A KEGG organism pathway
Organism: Pectobacterium sinaloense (Prokaryotes > Bacteria > Enterobacteria > Pectobacterium)
Only part of this genome's gene assignments is listed here.

## Reactions
L-Tyrosine => (2S)-3-(4-Hydroxyphenyl)-2-isocyanopropanoate. L-Tyrosine + D-Ribulose 5-phosphate <=> (2S)-3-(4-Hydroxyphenyl)-2-isocyanopropanoate + Hydroxyacetone + Formaldehyde + Orthophosphate + H2O (R12150, EC 4.1.99.24). Catalysed by L-tyrosine isonitrile synthase: pvcA (ACSJGL_02690).

This pathway is Biosynthesis of various other secondary metabolites - Pectobacterium sinaloense.
KEGG pathway psia00997
Class: Metabolism > Biosynthesis of other secondary metabolites
A KEGG organism pathway
Organism: Cupriavidus gilardii (Prokaryotes > Bacteria > Betaproteobacteria > Cupriavidus)

[Reactions]
L-4-Hydroxyphenylglycine + L-Arginine + L-Serine => Nocardicin G. 5 ATP + 3 L-4-Hydroxyphenylglycine + L-Arginine + L-Serine + H2O <=> 5 AMP + 5 Diphosphate + Nocardicin G + L-4-Hydroxyphenylglycyl-L-arginine (R10880). Catalysed by MbtH protein: mbtH (CR3_3308).
L-Aspartate => 4-Phospho-L-aspartate. ATP + L-Aspartate <=> ADP + 4-Phospho-L-aspartate (R00480, EC 2.7.2.4). Catalysed by aspartate kinase: lysC (CR3_1006).
Sulfate => Adenylyl sulfate. ATP + Sulfate <=> Diphosphate + Adenylyl sulfate (R00529, EC 2.7.7.4). Catalysed by sulfate adenylyltransferase subunit 1: cysN (CR3_2175); sulfate adenylyltransferase subunit 2: cysD (CR3_2176).
Pyruvate + L-Aspartate 4-semialdehyde => (2S,4S)-4-Hydroxy-2,3,4,5-tetrahydrodipicolinate. L-Aspartate 4-semialdehyde + Pyruvate <=> (2S,4S)-4-Hydroxy-2,3,4,5-tetrahydrodipicolinate + H2O (R10147, EC 4.3.3.7). Catalysed by 4-hydroxy-tetrahydrodipicolinate synthase: dapA (CR3_1664), dapA (CR3_0981), dapA (CR3_3903).
(2S,4S)-4-Hydroxy-2,3,4,5-tetrahydrodipicolinate => 2,3,4,5-Tetrahydrodipicolinate. 2,3,4,5-Tetrahydrodipicolinate + NAD+ + H2O <=> (2S,4S)-4-Hydroxy-2,3,4,5-tetrahydrodipicolinate + NADH + H+ (R04198, EC 1.17.1.8). Catalysed by 4-hydroxy-tetrahydrodipicolinate reductase: dapB (CR3_2488), dapB (CR3_2326).
(2S,4S)-4-Hydroxy-2,3,4,5-tetrahydrodipicolinate => 2,3,4,5-Tetrahydrodipicolinate. 2,3,4,5-Tetrahydrodipicolinate + NADP+ + H2O <=> (2S,4S)-4-Hydroxy-2,3,4,5-tetrahydrodipicolinate + NADPH + H+ (R04199, EC 1.17.1.8). Catalysed by 4-hydroxy-tetrahydrodipicolinate reductase: dapB.
(S)-4-Hydroxymandelate => 4-Hydroxyphenylglyoxylate. (S)-4-Hydroxymandelate + Oxygen <=> 4-Hydroxyphenylglyoxylate + Hydrogen peroxide (R06633, EC 1.1.3.46). Catalysed by 4-hydroxymandelate oxidase: glcD (CR3_3245).

[Other genes on the map]
asd (CR3_1897): aspartate-semialdehyde dehydrogenase [K00133; EC 1.2.1.11]

The pathway described above: Monobactam biosynthesis - Cupriavidus gilardii
KEGG pathway cgd00261
Class: Metabolism > Biosynthesis of other secondary metabolites
A KEGG organism pathway
Organism: Pseudarthrobacter sp. NIBRBAC000502771 (Prokaryotes > Bacteria > Actinomycetota > Pseudarthrobacter)

Reactions:
  L-Tyrosine <=> 3-(4-Hydroxyphenyl)pyruvate. L-Tyrosine + 2-Oxoglutarate <=> 3-(4-Hydroxyphenyl)pyruvate + L-Glutamate (R00734, EC 2.6.1.1, 2.6.1.9). Catalysed by aspartate aminotransferase: NIBR502771_03330, NIBR502771_10740, NIBR502771_18535; histidinol-phosphate aminotransferase: NIBR502771_05960, hisC (NIBR502771_07650), NIBR502771_18315, hisC (NIBR502771_20420).
  2-Hydroxy-5-carboxymethylmuconate semialdehyde <=> 5-Carboxymethyl-2-hydroxymuconate. 2-Hydroxy-5-carboxymethylmuconate semialdehyde + NAD+ + H2O <=> 5-Carboxymethyl-2-hydroxymuconate + NADH + H+ (R04418, EC 1.2.1.60). Catalysed by 5-carboxymethyl-2-hydroxymuconic-semialdehyde dehydrogenase: hpaE (NIBR502771_07010).
  Tyramine => 4-Hydroxyphenylacetaldehyde. Tyramine + H2O + Oxygen <=> 4-Hydroxyphenylacetaldehyde + Ammonia + Hydrogen peroxide (R02382, EC 1.4.3.21). Catalysed by primary-amine oxidase: NIBR502771_07115.
  2,5-Dihydroxybenzoate => Maleylpyruvate. 2,5-Dihydroxybenzoate + Oxygen <=> Maleylpyruvate (R02656, EC 1.13.11.4). Catalysed by gentisate 1,2-dioxygenase: NIBR502771_01570.
  Maleylpyruvate <=> 3-Fumarylpyruvate (R03868, EC 5.2.1.4). Catalysed by maleylpyruvate isomerase: NIBR502771_01580, NIBR502771_06670, NIBR502771_18155.
  3-Fumarylpyruvate => Pyruvate + Fumarate. 3-Fumarylpyruvate + H2O <=> Fumarate + Pyruvate (R01085, EC 3.7.1.5). Catalysed by acylpyruvate hydrolase: NIBR502771_01575.
  2-Hydroxyhepta-2,4-dienedioate => 2,4-Dihydroxyhept-2-enedioate. 2-Hydroxyhepta-2,4-dienedioate + H2O <=> 2,4-Dihydroxyhept-2-enedioate (R06897, EC 4.2.1.-). Catalysed by 2-oxo-hept-3-ene-1,7-dioate hydratase: hpaH (NIBR502771_07000).
  2,4-Dihydroxyhept-2-enedioate => Succinate semialdehyde. Succinate semialdehyde + Pyruvate <=> 2,4-Dihydroxyhept-2-enedioate (R01647, EC 4.1.2.52). Catalysed by 4-hydroxy-2-oxoheptanedioate aldolase: NIBR502771_06995.
  Succinate semialdehyde => Succinate. Succinate semialdehyde + NAD+ + H2O <=> Succinate + NADH + H+ (R00713, EC 1.2.1.16). Catalysed by succinate-semialdehyde dehydrogenase / glutarate-semialdehyde dehydrogenase: NIBR502771_06990, NIBR502771_17210, NIBR502771_19445.
  Succinate semialdehyde => Succinate. Succinate semialdehyde + NADP+ + H2O <=> Succinate + NADPH + H+ (R00714, EC 1.2.1.16, 1.2.1.79). Catalysed by succinate-semialdehyde dehydrogenase / glutarate-semialdehyde dehydrogenase: NIBR502771_06990, NIBR502771_17210, NIBR502771_19445.
  2-Oxohept-3-enedioate => 2,4-Dihydroxyhept-2-enedioate. 2-Oxohept-3-enedioate + H2O <=> 2,4-Dihydroxyhept-2-enedioate (R04132, EC 4.2.1.-). Catalysed by 2-oxo-hept-3-ene-1,7-dioate hydratase: hpaH.
  Dopamine => 3,4-Dihydroxyphenylacetaldehyde. Dopamine + H2O + Oxygen <=> 3,4-Dihydroxyphenylacetaldehyde + Ammonia + Hydrogen peroxide (R04300, EC 1.4.3.21). Catalysed by primary-amine oxidase: NIBR502771_07115.
  3,4-Dihydroxyphenylethyleneglycol <=> 3,4-Dihydroxymandelaldehyde. 3,4-Dihydroxyphenylethyleneglycol + NAD+ <=> 3,4-Dihydroxymandelaldehyde + NADH + H+ (R04880, EC 1.1.1.1). Catalysed by alcohol dehydrogenase, propanol-preferring: NIBR502771_01460, NIBR502771_07920, adhP (NIBR502771_10325), NIBR502771_12350.

This pathway is Tyrosine metabolism - Pseudarthrobacter sp. NIBRBAC000502771.
KEGG pathway psni00350
Class: Metabolism > Amino acid metabolism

═══

**Required action**
Wherever the string "Maleylpyruvate" appears in the entries, copy that line.

**Reply**
  2,5-Dihydroxybenzoate => Maleylpyruvate. 2,5-Dihydroxybenzoate + Oxygen <=> Maleylpyruvate (R02656, EC 1.13.11.4). Catalysed by gentisate 1,2-dioxygenase: NIBR502771_01570.
  Maleylpyruvate <=> 3-Fumarylpyruvate (R03868, EC 5.2.1.4). Catalysed by maleylpyruvate isomerase: NIBR502771_01580, NIBR502771_06670, NIBR502771_18155.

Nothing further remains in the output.